Twenty years ago there were still two or three convents in Palermo that sold pastries. Today only the Benedictine sisters at the Monastero delle Virgini still do so, a handful of elderly sisters who work at the ovens that the younger nuns have deserted in favour of more socially useful activities. In a small room in Piazza Venezia it is still possible to order cannoli, virgins’ cakes, and triumphs of gluttony through a grate and watch them come round on the wheel. It was there that I ordered the “bunch of grapes” that I described in my book On Persephone’s Island, a magnificent baroque monument in almond and pistachio paste, lovingly fashioned in the shape of a cluster of pale-green grapes, glistening with a silver bloom, curling with leaves and tendrils, and hiding a filling of zuccata preserves flavoured with cinnamon.
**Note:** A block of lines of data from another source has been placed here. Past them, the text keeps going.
hyaluronoglucosaminidase (chondroitin sulfate A (GalNAc4S-GlcA), free chain) | chondroitin sulfate A (GalNAc4S-GlcA), free chain + 2 H2O => chondroitin sulfate A (GalNAc4S-GlcA), degradation product 2 + H+ + N-acetylgalactosamine + sulfate | lysosome | 3.2.1.35, 3.2.1.52 | HEXB or HYAL2 or HYAL4 or HYAL1 or HEXD or HYAL3 or HEXA | -
chondroitin sulfate B - dermatan sulfate (IdoA2S-GalNAc4S) proteoglycan hydrolysis | chondroitin sulfate B - dermatan sulfate (IdoA2S-GalNAc4S) proteoglycan + H2O => [protein]-L-serine + chondroitin sulfate B - dermatan sulfate (IdoA2S-GalNAc4S), free chain | lysosome | - | - | -
arylsulfatase B | chondroitin sulfate B - dermatan sulfate (IdoA2S-GalNAc4S), free chain + H2O => chondroitin sulfate B - dermatan sulfate (IdoA2S-GalNAc4S), degradation product 1 + H+ + sulfate | lysosome | 3.1.6.12 | ARSB | -
beta-N-acetylhexosaminidase | chondroitin sulfate B - dermatan sulfate (IdoA2S-GalNAc4S), degradation product 1 + H2O => chondroitin sulfate B - dermatan sulfate (IdoA2S-GalNAc4S), degradation product 2 + N-acetylgalactosamine | lysosome | 3.2.1.52 | HEXB or HEXD or HEXA | -
iduronate 2-sulfatase | chondroitin sulfate B - dermatan sulfate (IdoA2S-GalNAc4S), degradation product 2 + H2O => chondroitin sulfate B - dermatan sulfate (IdoA2S-GalNAc4S), degradation product 3 + H+ + sulfate | lysosome | 3.1.6.13 | IDS | -
alpha-L-iduronidase | chondroitin sulfate B - dermatan sulfate (IdoA2S-GalNAc4S), degradation product 3 + H2O => chondroitin sulfate A (GalNAc4S-GlcA), degradation product 3 + L-iduronic acid | lysosome | 3.2.1.76 | IDUA | -
hyaluronoglucosaminidase | chondroitin sulfate B - dermatan sulfate (IdoA2S-GalNAc4S), free chain + 2 H2O => chondroitin sulfate B - dermatan sulfate (IdoA2S-GalNAc4S), degradation product 2 + H+ + N-acetylgalactosamine + sulfate | lysosome | 3.2.1.35, 3.2.1.52 | HEXB or HYAL2 or HYAL4 or SPAM1 or HYAL1 or HEXD or HYAL3 or HEXA | -
chondroitin sulfate C (GalNAc6S-GlcA) proteoglycan hydrolysis | chondroitin sulfate C (GalNAc6S-GlcA) proteoglycan + H2O => [protein]-L-serine + chondroitin sulfate C (GalNAc6S-GlcA), free chain | lysosome | - | - | -
N-acetylgalactosamine-6-sulfatase (chondroitin sulfate C) | chondroitin sulfate C (GalNAc6S-GlcA), free chain + H2O => chondroitin sulfate C (GalNAc6S-GlcA), degradation product 1 + H+ + sulfate | lysosome | 3.1.6.4, 3.2.1.18, 3.2.1.23, 3.4.16.5 | CTSA and GALNS and GLB1 | -
beta-N-acetylhexosaminidase (chondroitin sulfate C (GalNAc6S-GlcA), degradation product 1) | chondroitin sulfate C (GalNAc6S-GlcA), degradation product 1 + H2O => chondroitin sulfate C (GalNAc6S-GlcA), degradation product 2 + N-acetylgalactosamine | lysosome | 3.2.1.52 | HEXB or HEXD or HEXA | -
beta-glucuronidase (chondroitin sulfate C) | chondroitin sulfate C (GalNAc6S-GlcA), degradation product 2 + H2O => chondroitin sulfate C (GalNAc6S-GlcA), degradation product 3 + glucuronate | lysosome | 3.2.1.31 | KL or GUSB | -
N-acetylgalactosamine-6-sulfatase (chondroitin sulfate C (GalNAc6S-GlcA), degradation product 3) | chondroitin sulfate C (GalNAc6S-GlcA), degradation product 3 + H2O => chondroitin sulfate C (GalNAc6S-GlcA), degradation product 4 + H+ + sulfate | lysosome | 3.1.6.4, 3.2.1.18, 3.2.1.23, 3.4.16.5 | CTSA and GALNS and GLB1 | -
beta-N-acetylhexosaminidase (chondroitin sulfate C (GalNAc6S-GlcA), degradation product 4) | chondroitin sulfate C (GalNAc6S-GlcA), degradation product 4 + H2O => chondroitin sulfate C (GalNAc6S-GlcA), degradation product 5 + N-acetylgalactosamine | lysosome | 3.2.1.52 | HEXB or HEXD or HEXA | -
chondroitin sulfate C (GalNAc6S-GlcA), degradation product 5 hydrolysis | chondroitin sulfate C (GalNAc6S-GlcA), degradation product 5 + 4 H2O => D-xylose + 2 galactose + glucuronate + H+ + sulfate | lysosome | - | - | -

It was so beautiful that we could hardly bear to eat it, and so delicious we could hardly bear to stop.
Just as I started to write this chapter a friend of mine went to order a bunch of grapes to take with her to the north as a hostess present, but the lay worker behind the grate told her that the nun who had made them had died suddenly, at the age of sixty-one. There is no one else in the convent who knows her secrets, so the bunch of grapes is gone forever. Another chapter in Sicilian culinary history has come to a close.